There are nearly 7,000 different species of robber flies in the world – about 1,000 in North America alone. And while they have all perfected at least the art of killing a few kinds of robber flies have also done a masterful job of adapting to mimic the coloration, stripes, and appearance of the bees and wasps they eat. This adaptation is a two-for-one deal: a wolf’s disguise in sheep’s clothing allows them to hunt near hives and blend in with their prey. Meanwhile, assuming the appearance of a bee or wasp is a great visual bluff to ward off the fly’s predators.

4. Mantis

A praying mantis that plays like an orchid. (Credit: Jamikorn Sooktaramorn)
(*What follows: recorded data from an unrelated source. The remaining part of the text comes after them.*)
Paper: PMC3088800
Gene lists read by software from the paper's tables and supplementary files (Rummagene). Names were converted to human gene symbols, whatever the organism studied; row order is not kept.

Column: 13353_2010_Article_23.nxml--Locus
Caption: using database information (http://www.ncbi.nlm.nih.gov and http://www.ensembl.org) and the computer software PRIMER _3 (http://frodo.wi.mit.edu/primer3) (Table **1**)  Abdominal fat candidate genes and primersFABP1RV: GTTGAGTTCGGTCACGGATTFABP2RV: TCAGATTATCGTGGGCTCCTFABP3RV: GTCTCCTTCCCATCCCACTTHMGA1RV: CTGAGGATTTCCTGCCTTTGMC4RRV: AAGCTGATGATGCCCAGAGTPOMCRV: GAACTTGTTCCAGCGGAAATPPARGPPARGC1APTPN1GAPDHRV: CATCTGCCCATTTGATGTTG
Genes (10): FABP1, FABP2, FABP3, GAPDH, HMGA1, MC4R, POMC, PPARG, PPARGC1A, PTPN1
Paper: PMC12894024
Source: Rummagene, which extracts columns of genes from supplementary tables. Genes are given as human symbols even where the study used another organism, and not in the table's order.

Column: DataSheet1.docx-1-Gene; DataSheet1.docx-5-GeneSymbol
Genes (18): TRA2B HUNK QTMAN TAF8 ZNF70 DUOXA1 CALCR ZNF784 EFNB2 UBE2V2 COLGALT2 RNF157 MYO5A CHURC1 ATP11C CAPN15 WDR5B FAM3B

Like the cane, the mantis is another hall of famer in the annals of insect camouflage. You’ll find more than 2,000 different species of praying mantises around the world, and most of them have evolved coloration that helps them blend in perfectly with their surroundings.

Read more: For the first time, a praying mantis was caught fishing

But some species of praying mantis camouflage themselves a lot seriously. The so-called colorful praying mantises, for example, can physically resemble different types of flowers (such as orchids) and will sway in the breeze like a flower to complete the effect. They even can absorb UV light the way plants attract UV-sensitive insects. Other types of praying mantises can also look like twigs and even dead leaves.
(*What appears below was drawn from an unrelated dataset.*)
Column: ADVS-8-2101458-s006.xlsx-S_Table_8_1_TCGA-Unnamed_126
Caption: Supporting Table 8.1  Click here for additional data file
Genes (911): ABCB1, ABCF2, ABCG2, ABHD14A, ABI3BP, ABL2, ABTB3, ACADM, ACD, ACKR1, ACP1, ACSL3, ACTL7B, ACTN1, ACYP2, ADCY3, ADCY7, ADCY9, ADGRB2, ADGRF5, ADI1, ADIG, ADIRF, ADM, ADPRS, AFM, AGPAT5, AHCY, AIF1, AKAP1, AKR1B1, AKR1C2, AKT1, AKT2, ALDH3A1, ALDH3B2, ALDOA, ALOX15B, ANAPC13, ANK2, ANK3, ANKRD1, ANKRD36B, ANXA6, AP2A2, AP2B1, AP3S2, AP4S1, APC, ARGLU1, ARHGAP32, ARHGAP44, ARHGEF17, ARHGEF2, ARL6IP5, ARL8B, ARMC8, ARRDC3, ARSA, ARTN, ASF1B, ASPNAT, ATP5MJ, ATP5PO, ATP6V0A1, ATP6V0D1, ATP7B, AXIN2, AXL, AZGP1, BACH1, BAIAP2, BASP1, BAZ2B, BCHE, BDNF, BEX2, BEX3, BHLHE40, BIRC5, BLOC1S1, BMPR2, BORCS6, BRD8, BTC, BUB1B, BZW2, C1QC, C1QL1, C1QTNF12, C1orf116, C1orf162, C6orf120, CA12, CA14, CABLES2, CAD, CADPS, CALB2, CALCRL, CALM3, CAMK4, CASP10, CASP3, CASP4, CAV1, CBL, CC2D2A, CCDC138, CCDC15, CCDC69, CCN4, CCNB1, CCNB1IP1, CCNE1, CCNJ, CCNY, CD163L1, CD1C, CD3G, CD52, CD58, CD6, CDC16, CDC45, CDC6, CDCP2, CDH11, CDH5, CDHR1, CDK1, CDK8, CDKN1C, CDKN2D, CEACAM6, CELSR2, CEMIP2, CENPI, CENPM, CEP290, CFAP418, CGB8, CGGBP1, CHAC1, CHEK2, CHST15, CIDEA, CLASP2, CLCN7, CLDN2, CLDN7, CLIC1, CLN5, CLTA, CNN3, CNOT6, CNTRL, COL3A1, COL5A2, COMMD10, COX6A1, CP, CPA3, CPA5, CRLF1, CRLS1, CSF1, CSNK2A1, CST7, CTBP2, CTDSPL2, CTNNA1, CTNNBIP1, CTSA, CTSD, CTSL, CUL2, CUL3, CUL5, CUX1, CXCL10, CYB561D2, CYCS, CYP1A1, CYP24A1, CYP39A1, CYRIA, CYTL1, DAB2IP, DAD1, DBI, DCLK2, DCP1A, DCSTAMP, DCTPP1, DDIT4, DDOST, DDR1, DDT, DDX47, DDX6, DECR1, DES, DGLUCY, DHRS1, DHRS2, DHRS7, DHTKD1, DHX33, DKC1, DNAH8, DNAJA1, DNAJB2, DNAJB9, DNHD1, DPYSL2, DST, DTNA, DUSP1, DUSP22, DUSP3, DYNC1I1, DYNLT3, DYRK1A, DYRK4, E2F1, EAF2, EBF1, EDEM2, EFNB1, EHD1, EIF2AK2, EIF2B4, EIF3D, EIF3E, EIF3I, EIF5, ELOVL6, ENO2, ENPP2, EPHB2, EPOR, EPS8, ERBB3, ERBB4, ERC1, ERI2, ERP27, ERRFI1, ERV3-1, ETFB, ETV5, EYA2, EZH2, FAAP24, FAM162A, FAM171A1, FAM50B, FASN, FBLN1, FBP1, FBXO38, FBXO5, FBXW2, FCGR3A, FERMT1, FFAR3, FGF12, FGF18, FGF4, FGFR1, FGFR1OP2, FHL2, FICD, FKBP6, FLI1, FLOT1, FLT4, FNDC3A, FNDC3B, FOXA2, FOXM1, FOXP2, FREM2, FSCN1, FST, FTL, FTSJ1, FUS, GABRA6, GAD1, GADD45A, GADD45B, GALNT3, GART, GAS2, GATA6, GATC, GATM, GFPT1, GFPT2, GGTLC1, GINS3, GIPR, GLDC, GLP1R, GNA13, GNAI1, GNB5, GOLGA4, GOSR1, GPAM, GPD1L, GPI, GPR18, GPR37, GPR65, GPRC5C, GPSM3, GPX1, GRHPR, GRIN2A, GRM1, GSPT1, GSX1, GYPB, H1-2, H2AC6, H2AZ1, H4C14, H4C8, HACD2, HBS1L, HCLS1, HEMK1, HERC5, HES1, HHIP, HINT1, HIVEP2, HLA-A, HLA-DMA, HLA-DPA1, HNRNPDL, HNRNPK, HNRNPLL, HNRNPM, HNRNPU, HOXB13, HS3ST1, HSD17B10, HSD17B11, HSP90AA1, HSPA13, HSPA6, HSPE1, HTR3A, HTR7, HTRA1, HTRA4, ICAM1, ID3, IDH3B, IER3, IFI44L, IFNG, IFNGR1, IFT43, IGF1R, IGF2BP3, IGFBP6, IL17RB, IL1R1, IL20, IL32, IL4R, IL6, IL6ST, ILF2, IMPA2, INF2, INHA, INPP5B, IPO5, IPPK, IRAG2, IRAK4, IRF4, IRS4, ISYNA1, ITGAE, ITGAV, ITGB1BP2, ITPR1, JADE1, JAG1, JDP2, JRKL, KANK1, KAT2B, KATNIP, KCNA1, KCNH3, KCNK9, KCNMB4, KCNN4, KDSR, KIF18B, KIF2A, KIF2C, KIF5C, KLF9, KLHL7, KLKB1, KNG1, KRCC1, KRT15, KRT83, KYNU, LAMB1, LAMP3, LAT, LCP2, LHFPL6, LIG1, LIN37, LMNB1, LMO3, LOX, LPAR1, LPAR2, LPL, LRRC17, LRRC32, LSS, LTBR, LY9, LYSET, MAFB, MAGEA6, MAGEB2, MANF, MANSC1, MAP3K1, MAP3K6, MAP6, MAPK13, MAPK7, MAPKAP1, MAPKAPK2, MAPRE2, MAPRE3, MARCKS, MCCC1, MCM3, MDFI, MDH1B, MDH2, ME1, MED13, MEPCE, MET, METTL9, MFSD6, MIA, MID1, MLLT10, MLLT3, MMRN2, MN1, MRPL11, MRPL16, MRPL18, MRPL28, MRPL34, MRPL41, MRPS21, MRPS28, MRTFB, MSN, MT-ND1, MT1G, MT1X, MTERF3, MTFR1L, MTMR6, MUC20, MXI1, MYB, MYBBP1A, MYBL1, MYORG, N4BP1, NAP1L3, NCAPD3, NCAPH, NCOA5, NDC80, NDUFA10, NDUFA12, NDUFB10, NEUROG1, NFE2L1, NFE2L3, NFKB2, NIN, NIPSNAP2, NME1, NMI, NMUR1, NOL3, NOLC1, NOX3, NPIPB3, NPL, NR2F6, NR4A2, NR4A3, NRAS, NSF, NSMAF, NSMCE4A, NT5E, NUCLEOLIN, NUTF2, OCLN, OGA, OGDH, OMD, OPHN1, OPRD1, OR10A7, OR13C2, OR2M4, ORC2, OTUD4, OXR1, P2RY11, PAQR5, PARP1, PARVB, PBX1, PCCB, PCDH11Y, PCGF5, PCK2, PCP4L1, PDCD2, PDE12, PEA15, PEDS1-UBE2V1, PES1, PFDN2, PGD, PGS1, PHF11, PHF13, PHGDH, PIGB, PIK3CA, PIK3CB, PIK3R2, PIN1, PINX1, PIP4K2B, PIP5K1B, PIP5K1C, PITPNM1, PKLR, PLAU, PLAUR, PLEKHO1, PLK1, PLK3, PLPBP, PLS3, PLVAP, PLXNC1, PMCH, PMF1, PMP22, PNLIPRP2, PNMA8B, PNP, PNRC1, PODXL, POLE, POLI, POLR2J2, POU5F1, PPAT, PPFIA1, PPIA, PPL, PPM1F, PPP2R1B, PPP2R5C, PRDM5, PRDX3, PRELID1, PRKACB, PRKCQ, PRKCZ, PRMT7, PROKR2, PROS1, PRR11, PRR15L, PRRX1, PRUNE1, PRY, PSCA, PSMA3, PSMA5, PSMA8, PSMB1, PSMB5, PSMB8, PSMC1, PSMC3, PSMC6, PSMD11, PSMD14, PSMD8, PSMD9, PSME3, PTAFR, PTBP2, PTGFR, PTGFRN, PTGR3, PTGS2, PTP4A3, PTPRB, PTPRC, PTPRR, PTTG1, PUF60, PXDC1, PXDN, QKI, RAB11FIP1, RAB40C, RAD54L, RAE1, RANBP6, RAP1GDS1, RAP2B, RASA1, RASGRF2, RASGRP1, RASSF8, RB1, RBL2, RBM25, RBM3, RBM8A, RCOR2, RDH13, RDX, REEP6, RELN, REM2, RETREG1, RFC4, RFC5, RGL1, RHBDF2, RHBG, RIF1, RIPK1, RIPK2, RLN1, RMI2, RNF111, RNF114, RNF216, ROCK1, ROCK2, RORA, RPL17, RPL39L, RPP21, RPS11, RPS13, RPS19, RPS2, RPS29, RPS4X, RPS6KA3, RPS9, RRAGD, RRBP1, RRM2, RSAD1, RSPH4A, RSPO3, RTL8C, RTN2, RXFP1, RYK, S100A14, S100A8, SAMM50, SCAF4, SCG5, SCGB3A1, SCHIP1, SDC1, SDC4, SEC11C, SEC22A, SEC23IP, SEC61B, SEL1L, SEL1L3, SELENOS, SEMA7A, SERP1, SERPINB1, SERPINE1, SERPING1, SGCD, SGPP2, SH3BGRL, SHOX, SHROOM3, SKAP1, SKAP2, SKP2, SLA, SLBP, SLC12A4, SLC12A7, SLC16A4, SLC19A2, SLC1A1, SLC1A3, SLC20A1, SLC26A2, SLC26A7, SLC31A1, SLC35A1, SLC39A8, SLC40A1, SLC5A11, SLC5A9, SLC6A12, SLC7A10, SLFN12, SLX4IP, SLX9, SMARCA5, SMARCC1, SMARCE1, SMC1A, SMCP, SMIM3, SMPD1, SMURF2, SNAI2, SNAPC3, SNAPC4, SNRNP27, SNRPA, SNRPF, SNRPG, SNX22, SOCS3, SOX11, SOX17, SP5, SPATS2L, SPDEF, SPEF2, SPIDR, SPINK1, SPIRE2, SPNS3, SPTAN1, SPTSSA, SRGN, SRP19, SRSF1, SRSF7, SS18L1, ST3GAL5, ST7, STAT3, STC2, STEAP3, STIM2, STIP1, STMN1, STN1, STOM, STOX1, STX7, SULF2, SULT1A3, SULT1B1, SV2C, SYK, TAC1, TAF11, TAF1D, TBC1D31, TBC1D7, TBCE, TBL1X, TBL1XR1, TCF19, TCF7L2, TCP1, TENT5A, TFDP1, TFR2, TGFBR1, TGIF1, THBS1, TICAM1, TIMM10, TIMM17A, TIMM8A, TIPARP, TJP2, TK1, TK2, TLE5, TLN1, TLR5, TMBIM6, TMED6, TMEM129, TMEM144, TMEM245, TMEM38B, TMPRSS2, TMSB10, TMT1A, TNRC6C, TOB1, TOM1L1, TOMM34, TOMM40, TOPBP1, TP53I3, TP53RK, TP63, TPD52, TPM2, TREM1, TRERF1, TRIP4, TRPC1, TRPM4, TSFM, TSPAN13, TSPAN4, TUBB4B, UBE2D1, UBE2S, UBTD2, UHRF1, UNC5C, USF3, USP1, USP3, USP37, USP47, VAMP3, VASH2, VDR, VEGFC, VIPR1, VPS25, VPS54, WARS1, WDR1, WDR7, WDR74, WEE1, WFDC2, XYLT2, YPEL5, YWHAB, ZAP70, ZBTB14, ZBTB20, ZC3H7A, ZDHHC1, ZEB2, ZER1, ZFAND5, ZHX3, ZMYM2, ZNF264, ZNF395, ZNF41, ZNF484, ZNF521, ZNF536, ZNF549, ZNF621, ZNF707, ZNF740, ZNF746, ZNF827, ZNF839, ZNF93, ZWINT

In 2013, researchers in Peru they came across what they thought was a strange looking wasp. It was actually an orange-red praying mantis – before unknown species — which apparently imitates not only the color and shape of the wasp, but also copies the typical movements of the wasp. Talk about commitment to the role.

5. Hummingbird Moth

(Credit: aabeele/Shutterstock)

As impressive as the ability to imitate sticks, leaves or other bugs with startling accuracy is, some insects play the imitation game at championship levels by mimicking other animals, including reptiles and birds. A few caterpillars, for example, can look oddly like a dangerous snake — right down to a fake punch — when threatened.

But if mimicry were an Olympic event, all the gold medals would belong to moths. A number of moth species are known to mimic everything from spiders and wasps to frogs and owls – yes, owls. As impressive as this is, our favorite of the moth imitators is the charmer hummingbird moth.

As the name suggests, moths look and even move like hummingbirds, right down to their distinctive flight form. Like the birds they resemble, these moths enjoy nectar, which they drink through their long snouts. They are also good pollinators and it is useful to have them around your flower beds. In fact, you could have hummingbird moths in your garden right now, hiding in plain sight, like the masters of disguise that they and so many other insects are.